Post by Londoner » Sun Apr 02, 2017 2:05 pm

Belinda wrote:Cannot we say that there is a mind-independent reality which is composed of whatever it is that exists?

After all, can't we presume that the basic ontic axiom is that something exists/is happening? Even a solipsist would have to say that something is happening/exists.
The 'exist' word begs the question. Even if the universe consisted only as our idea, it would exist in that sense.

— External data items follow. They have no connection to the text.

One subsystem of SRR9205961.asm1 (Gibbons-Lab/2021_microbiome_course_data), a genome-scale metabolic model of an organism or community that the file does not name: 5 reactions and 2 genes.
The model file names no subsystems; reactions are grouped by the subsystem or pathway that their identifiers have in BiGG, VMH, KEGG or MetaCyc.

1. Dihydropyrimidinase (dihydrothymine), EC 3.5.2.2
   5,6-Dihydrothymine + H2O -> 3-Ureidoisobutyrate + H+  (cytosol)
   Genes: k141_1_45

2. Beta-ureidopropionase (D-3-amino-isobutanoate forming)
   3-Ureidoisobutyrate + H2O + 2 H+ -> D-3-Amino-isobutanoate + CO2 + Ammonium  (cytosol)

3. Dihydrouracil dehydrogenase (NADP), EC 1.3.1.2
   5,6-dihydrouracil + NADP+ <-> H+ + NADPH + Uracil  (cytosol)
   Genes: k141_1_41

4. Dihydrothymin dehydrogenase (NADP), EC 1.3.1.2
   5,6-Dihydrothymine + NADP+ <-> H+ + NADPH + Thymine  (cytosol)
   Genes: k141_1_41

5. B-ureidopropionase, EC 3.5.1.6
   N-Carbamoyl-beta-alanine + H2O + 2 H+ -> Beta-Alanine + CO2 + Ammonium  (cytosol)

Genes: k141_1_45, k141_1_41

Subsystem: Pyrimidine catabolism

But certainly, we can and do presume there is a something 'out there' in addition to our ideas, although we cannot know it.
The corollary of this basic axiom would be that what exists is structured in some manner so that what exists/is happening could not be otherwise than what it was.

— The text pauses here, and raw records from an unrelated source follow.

ophiobolin F biosynthesis
- Isopentenyldiphosphate + Geranylgeranyl diphosphate → PPi + H+ + pendp in the cytosol. geranylgeranyl-diphosphate:isopentenyl-diphosphate transtransferase (EC 2.5.1.81), encoded by EAE_04370.

enterobacterial common antigen biosynthesis
- UDP-N-acetylglucosamine + Undecaprenylphosphate ⇌ UMP + Undecaprenyl diphospho N-acetyl-glucosamine in the cytosol. UDP-N-acetyl-D-glucosamine:undecaprenyl-phosphate N-acetyl-D-glucosamine phosphotransferase (EC 2.7.8.33), encoded by EAE_07795.

Quinone Biosynthesis
- Isopentenyldiphosphate + pendp → PPi + H+ + all-trans-Hexaprenyl diphosphate in the cytosol. PPTT (EC 2.5.1.-, 2.5.1.33), encoded by EAE_04370.

Selenocompound metabolism
- H2O + ATP + Selenide ⇌ Phosphate + AMP + 2 H+ + Selenophosphate in the cytosol. ATP:selenide, water phosphotransferase (EC 2.7.9.3), encoded by EAE_21675.

L-methionine salvage from L-homocysteine
- Homocysteine + S-Methyl-L-methionine ⇌ 2 L-Methionine + H+ in the cytosol. S-methylmethionine homocysteine transmethylase (EC 2.1.1.10), encoded by EAE_12280.

pyruvate to cytochrome bo oxidase electron transfer
- H2O + Pyruvate + Ubiquinone-8 → CO2 + Acetate + Ubiquinol-8 in the cytosol. pyruvic (cytochrome b1) dehydrogenase (EC 1.2.2.2, 1.2.5.1), encoded by EAE_14980.

long-chain fatty acid activation
- ATP + CoA + ocdca → PPi + AMP + H+ + strcoa in the cytosol. acyl-coenzyme A ligase (EC 6.2.1.3), encoded by EAE_22550.
- ATP + CoA + Myristic acid → PPi + AMP + H+ + Myristoyl-CoA in the cytosol. acyl-coenzyme A ligase (EC 6.2.1.3), encoded by EAE_22550.

Methionine and cysteine metabolism
- Succinate + H+ + Cystathionine ⇌ L-Cysteine + O-Succinyl-L-homoserine in the cytosol. O-Succinyl-L-homoserine succinate-lyase (adding cysteine) (EC 2.5.1.48), encoded by EAE_07595.

Valine, leucine, and isoleucine metabolism
- NAD + 3-Hydroxyisobutyrate ⇌ NADH + H+ + 3-Oxo-2-methylpropanoate in the cytosol. 3-Hydroxy-2-methylpropanoate:NAD+ oxidoreductase (EC 1.1.1.31), encoded by EAE_08050 and EAE_17520 and EAE_24665.
- NAD + 2-Isopropylmalate → NADH + CO2 + 4MOP in the cytosol. 3-isopropylmalate dehydrogenase, no gene assigned.

Carbon fixation pathways in prokaryotes
- Fumarate + FADH2 → FAD + Succinate + H+ in the cytosol. Succinate:(acceptor) oxidoreductase (EC 1.3.99.1), encoded by EAE_14150 or EAE_14155 or (EAE_09235 and EAE_09240 and EAE_14165 and EAE_14160) or EAE_09225 or EAE_18220 or EAE_09230.

superpathway of cytosolic glycolysis (plants), pyruvate dehydrogenase and TCA cycle
- NAD + CoA + 2-Oxoglutarate ⇌ NADH + CO2 + Succinyl-CoA in the cytosol. 2-Oxoglutarate dehydrogenase complex (EC 1.2.1.M9, 1.2.4.2, 1.8.1.4), encoded by EAE_14170 or EAE_14175.

Channel-type facilitator
- H+ [extracellular space] + K+ [cytosol] ⇌ H+ [cytosol] + K+ [extracellular space]. potassium transport out via proton antiport (EC 2.A.37.-.-), encoded by EAE_08065 or EAE_04800.

trehalose biosynthesis I
- UDP-glucose + D-glucose-6-phosphate ⇌ UDP + Trehalose 6-phosphate in the cytosol. UDPglucose:D-glucose-6-phosphate 1-alpha-D-glucosyltransferase (EC 2.4.1.15), encoded by EAE_22940.

Inositol Metabolism
- H2O + DKDI → H+ + DKH in the cytosol. rxn03931 (EC 3.7.1.-), encoded by EAE_09815.

Nucleotide Metabolism
- AMP + Triphosphate ⇌ ADP + PPi in the cytosol. adenylate kinase (Inorganic triphosphate), encoded by EAE_13010.

arsenic detoxification (mammals)
- Arsenite [cytosol] ⇌ Arsenite [extracellular space]. arsenite transporter via uniport, encoded by EAE_23970.

Aminobenzoate degradation
- H2O + 4-Nitrophenyl phosphate → Phosphate + PNP in the cytosol. 4-Nitrophenyl phosphate phosphohydrolase (EC 3.1.3.1, 3.1.3.2, 3.1.3.41), encoded by EAE_12370.

superpathway of histidine, purine, and pyrimidine biosynthesis
- S-Dihydroorotate + Ubiquinone-8 → Orotate + Ubiquinol-8 in the cytosol. (S)-dihydroorotate:quinone oxidoreductase (EC 1.3.3.1, 1.3.5.2), encoded by EAE_15290.

Respiration
- NADP + H+ + Reducedferredoxin ⇌ NADPH + Oxidizedferredoxin in the cytosol. Ferredoxin:NADP+ oxidoreductase (EC 1.18.1.2), encoded by EAE_06465.

sedoheptulose bisphosphate bypass
- ATP + Sedoheptulose7-phosphate ⇌ ADP + H+ + Sedoheptulose 1,7-bisphosphate in the cytosol. ATP:Sedoheptulose 7-phosphate 1-phosphotransferase (EC 2.7.1.11), encoded by EAE_07545.

pyruvate fermentation to ethanol II
- Pyruvate + H+ ⇌ CO2 + Acetaldehyde in the cytosol. pyruvate carboxy-lyase (acetaldehyde-forming) (EC 4.1.1.1), encoded by EAE_00275.

Alternate Carbon
- S-Adenosyl-L-methionine + trans-Aconitate ⇌ S-Adenosyl-homocysteine + (E)-3-(Methoxycarbonyl)pent-2-enedioate in the cytosol. S-adenosyl-L-methionine:(E)-prop-1-ene-1,2,3-tricarboxylate 2'-O-methyltransferase (EC 2.1.1.144), encoded by EAE_18695.

superpathway of purine nucleotides de novo biosynthesis II
- ATP + Formate + GAR → ADP + Phosphate + H+ + N-Formyl-GAR in the cytosol. glycinamide ribonucleotide transformylase (EC 2.1.2.-), encoded by EAE_22795.

pentose phosphate pathway (oxidative branch) I
- NADP + D-glucose-6-phosphate ⇌ NADPH + H+ + 6-phospho-D-glucono-1-5-lactone in the cytosol. D-glucose-6-phosphate:NADP+ 1-oxidoreductase (EC 1.1.1.363, 1.1.1.49), encoded by EAE_22810.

Yes, I agree. But 'that it is structured' in the particular way we think it is, could be a reflection of how we think, rather than the thing itself. As it is I am aware that some ways I think of structure (e.g. that every thing must be in a one particular place at any given time) do not serve to create a coherent account of how things are at the quantum level. Perhaps all my ideas of structure are also faulty at some level?
The axiom as above, and its corollary are what the Genesis version of creation is about. Unfortunately religion has made a personification and a puzzle out of the Genesis narrative, which is not only simple and straightforward but also poetic. Why cannot everybody understand poetry as poetry instead of what religion does, using important poetic myths for social control and for stupid pseudo-science?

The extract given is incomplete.